Bos Intel IDF Mundur, Malu karena Gagal Cegah Serangan Hamas ke Israel
Kepala intelijen militer IDF Aharon Haliva mengumumkan pamit dari kursi jabatannya lantaran gagal mencegah serangan mematikan Hamas 7 Oktober lalu.
Penulis: Namira Yunia Lestanti
Editor: Choirul Arifin
Laporan Wartawan Tribunnews.com Namira Yunia Lestanti
TRIBUNNEWS.COM, TEL AVIV – Kepala intelijen militer pada Angkatan Bersenjata Israel (IDF) Aharon Haliva mengumumkan pamit dari kursi jabatannya lantaran gagal mencegah serangan mematikan Hamas pada 7 Oktober tahun lalu.
Pengunduran diri mencuat tak lama setelah kepala staf militer Israel mengaku telah menerima surat Haliva yang mengatakan bahwa pihaknya tak bisa menjalankan tugas negara dengan baik.
Hingga membuat 1.200 nyawa warga Israel melayang serta 250 orang lainnya dinyatakan sebagai sandera perang, alasan ini yang membuat Haliva terpukul dan menyalahkan diri sendiri karena gagal menjamin keamanan bagi penduduk Israel.
"Saya menanggung rasa sakit akibat perang selamanya. Hari-hari saya kelam sejak saat itu, hari demi hari, malam demi malam," ujar Haliva dalam suratnya, dikutip dari Euro News.
Keputusan ini menjadikan Haliva sebagai tokoh senior pertama di Israel yang mengundurkan diri terkait kegagalan mencegah serangan Hamas.
Belum diketahui siapakah sosok yang nantinya akan menggantikan tugas dari Haliva.

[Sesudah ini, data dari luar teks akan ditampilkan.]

1st branchial arch maxillary-mandibular groove ectoderm
Mus musculus, Alliance of Genome Resources curated wild-type expression

Identifier: EMAPA:16395
Parent terms: is a 1st branchial arch ectoderm; part of 1st branchial arch maxillary-mandibular groove
Aspect: anatomical structure

Genes expressed here (1):
- Nav2 (neuron navigator 2): (TS15, RNA in situ) PMID:15158073
Set: 15475428-Table5
Species: Homo sapiens
Database: Harmonizome dataset GeneSigDB Published Gene Signatures
Study: PMID:15475428
Link: http://genesigdb.org/genesigdb/signaturedetail.jsp?signatureId=15475428-Table5
Set type: PubMedID
Association: gene-PubMedID associations by PubMedID of publication reporting gene signature
Measurement: association by data aggregation

Genes (16):
- SNW1 (SNW domain containing 1)
- PAXBP1 (PAX3 and PAX7 binding protein 1)
- DDB2 (damage specific DNA binding protein 2)
- MTF1 (metal regulatory transcription factor 1)
- SNRPD1 (small nuclear ribonucleoprotein D1 polypeptide)
- ANP32A (acidic nuclear phosphoprotein 32 family member A)
- CLCC1 (chloride channel CLIC like 1)
- PSAP (prosaposin)
- AKT1 (AKT serine/threonine kinase 1)
- EPN2 (epsin 2)
- CNOT8 (CCR4-NOT transcription complex subunit 8)
- NDUFV2 (NADH:ubiquinone oxidoreductase core subunit V2)
- CDKN1A (cyclin dependent kinase inhibitor 1A)
- DNAJB2 (DnaJ heat shock protein family (Hsp40) member B2)
- UBAP2 (ubiquitin associated protein 2)
- SREBF2 (sterol regulatory element binding transcription factor 2)
GO term: transmembrane monodehydroascorbate reductase activity
Species: Homo sapiens
Database: Gene Ontology annotations
Description: Oxidation of monodehydroascorbate outside of a membrane coupled to the reduction of L-ascorbate to monodehydro-L-ascorbate radical on the inner side of a membrane. Electrons get transferred across the membrane during the reaction.
Identifier: GO:0140575
Parent terms: is a oxidoreductase activity
Aspect: molecular function
Evidence codes: EXP inferred from experiment; IBA biological aspect of ancestor; IDA direct assay; IEA electronic annotation; ISS sequence or structural similarity

Genes annotated directly (3):
- CYB561D2 (cytochrome b561 family member D2): enables, IDA PMID:23235316; EXP PMID:23641721; IBA; IEA
- CYB561 (cytochrome b561): enables, ISS; IBA; IEA
- CYBRD1 (cytochrome b reductase 1): enables, IDA PMID:17068337; IEA
mosaic variegated aneuploidy syndrome 4
Mus musculus, Alliance of Genome Resources disease annotations

A mosaic variegated aneuploidy syndrome that is characterized by mosaic aneuploidy, patients have microcephaly, mild developmental delay, and mild maculopathy and that has material basis in compound heterozygous mutation in the CENATAC gene on chromosome 11q23.

Identifier: DOID:0060981
Synonyms: MVA4
Parent terms: is a autosomal recessive disease; is a mosaic variegated aneuploidy syndrome
Evidence codes: IEA electronic annotation

Associated genes (1):
- Cenatac (centrosomal AT-AC splicing factor): implicated via orthology, IEA based on CENATAC (Hsa)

Namun sejumlah analis memperkirakan bahwa para pejabat senior Israel dalam waktu dekat juga akan mengikuti jejak Haliva dengan melakukan resign massal lantaran merasa gagal menjalankan tugas dan negara mencegah serangan Hamas 7 Oktober lalu.
Baca juga: Iran-Israel Berkonflik, BPS: Keduanya Bukan Mitra Dagang Utama RI
Sementara itu merespon pengunduran diri yang dilakukan Haliva, Perdana Menteri Benjamin Netanyahu menegaskan bahwa pihaknya tidak pernah mengakui kesalahan para militernya yang lalai atas serangan tersebut.
Ekonomi Israel Boncos
Situasi perang di Gaza dan Konflik Timur Tengah yang kian memanas, mendorong Perdana Menteri Israel Benyamin Netanyahu untuk menggelontorkan lebih banyak biaya guna memperkuat armada militernya, bengkak jadi 50 miliar shekel atau setara Rp 113 triliun selama agresi.

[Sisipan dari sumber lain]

optic nerve morphogenesis
Homo sapiens, Harmonizome dataset GO Biological Process Annotations 2023

The process in which the anatomical structure of the optic nerve is generated and organized. The sensory optic nerve originates from the bipolar cells of the retina and conducts visual information to the brainstem. The optic nerve exits the back of the eye in the orbit, enters the optic canal, and enters the central nervous system at the optic chiasm (crossing) where the nerve fibers become the optic tract just prior to entering the hindbrain. (Gene Ontology, GO_0021631)

Link: http://amigo.geneontology.org/amigo/term/GO_0021631
Set type: biological process
Association: gene-biological process associations from curated gene annotations
Measurement: association by literature curation

Genes (2):
CHRNB2, PAX2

Jumlah anggaran itu naik hampir tiga kali lipat bila dibandingkan dengan pengeluaran Israel sebelum perang pecah pada 7 Oktober silam, dimana saat itu anggaran militer Israel telah mencapai 30 miliar shekel.
Selain anggaran perang saja yang melonjak, dalam catatan yang dirilis PM Netanyahu menjelaskan bahwa total belanja anggaran pada tahun 2024 ikut meningkat menjadi 562,1 miliar shekel. Hingga Israel mengalami defisit anggaran sebesar 5,9 persen dari produk domestik bruto.

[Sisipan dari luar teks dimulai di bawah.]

Organism: Homo sapiens
Source: miEAA, NPInter mature

microRNAs (91):
- hsa-miR-24-2-5p
- hsa-miR-26a-2-3p
- hsa-miR-495-3p
- hsa-miR-363-3p
- hsa-miR-580-3p
- hsa-miR-4676-3p
- hsa-miR-26b-3p
- hsa-miR-302d-3p
- hsa-miR-23b-3p
- hsa-miR-1825
- hsa-miR-205-3p
- hsa-miR-30e-3p
- hsa-miR-548l
- hsa-miR-515-3p
- hsa-miR-374a-3p
- hsa-miR-431-5p
- hsa-miR-25-3p
- hsa-miR-30b-3p
- hsa-miR-152-3p
- hsa-miR-4302
- hsa-miR-4251
- hsa-miR-452-3p
- hsa-miR-519e-3p
- hsa-miR-595
- hsa-miR-199a-3p
- hsa-miR-224-3p
- hsa-miR-3681-3p
- hsa-miR-301a-3p
- hsa-miR-199b-3p
- hsa-miR-155-3p
- hsa-miR-188-3p
- hsa-miR-551b-3p
- hsa-miR-548o-3p
- hsa-miR-4274
- hsa-miR-148b-3p
- hsa-miR-454-3p
- hsa-miR-367-3p
- hsa-miR-6835-3p
- hsa-miR-32-3p
- hsa-miR-892c-3p
- hsa-miR-144-3p
- hsa-miR-148a-3p
- hsa-miR-363-5p
- hsa-miR-302b-3p
- hsa-miR-758-3p
- hsa-miR-19b-1-5p
- hsa-miR-4295
- hsa-miR-409-5p
- hsa-miR-3170
- hsa-miR-130b-3p
- hsa-miR-1297
- hsa-miR-92b-3p
- hsa-miR-4324
- hsa-miR-193b-3p
- hsa-miR-519a-3p
- hsa-miR-582-3p
- hsa-miR-330-3p
- hsa-miR-570-3p
- hsa-miR-450b-3p
- hsa-miR-3145-3p
- hsa-miR-24-1-5p
- hsa-miR-142-3p
- hsa-miR-92a-1-5p
- hsa-miR-136-3p
- hsa-miR-374b-3p
- hsa-miR-587
- hsa-miR-4465
- hsa-miR-326
- hsa-miR-410-3p
- hsa-miR-106a-3p
- hsa-miR-519b-3p
- hsa-miR-519c-3p
- hsa-miR-30d-3p
- hsa-miR-1323
- hsa-miR-561-3p
- hsa-miR-129-5p
- hsa-miR-23a-3p
- hsa-miR-548c-3p
- hsa-miR-488-3p
- hsa-miR-301b-3p
- hsa-miR-128-3p
- hsa-miR-4329
- hsa-miR-629-3p
- hsa-miR-23c
- hsa-miR-130a-3p
- hsa-miR-4317
- hsa-miR-10b-3p
- hsa-miR-16-1-3p
- hsa-miR-7-1-3p
- hsa-miR-27b-3p
- hsa-miR-7-2-3p

microRNA set: UBE2D1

Tekanan ini lantas membuat lembaga pemeringkat internasional, Moody's, yang menurunkan peringkat surat utang Israel dari A1 menjadi A2.
Banyak Warga Terlilit Utang, Anak-anak Dipaksa Puasa
Dampak perang juga membuat pemerintah Israel mulai menelantarkan warganya yang biasa mendapatkan santunan, mereka berdalih langkah ini dilakukan untuk menekan pembengkakan negara di tengah situasi perang di jalur Gaza.
Namun imbas dari pemangkasan tersebut 81,8 persen penerima bantuan dilaporkan terlilit utang. Sementara 81,6 penerima bantuan lanjut usia hidup dalam kemiskinan dan 31,5 persen warga Israel menghadapi kerawanan pangan yang parah.
Baca juga: Netanyahu Anggap Enteng Ancaman Sanksi terhadap Batalion Netzah Yehuda Israel
Impak lain yang ditimbulkan dari perang yakni sebanyak 79,3 persen warga Israel menderita penyakit kronis lantaran kesulitan mendapatkan akses perawatan kesehatan gratis.
Bahkan tak sedikit pula masyarakat yang mengurangi porsi makannya hingga memaksa anak-anaknya untuk berpuasa karena kesulitan untuk membeli kebutuhan pokok.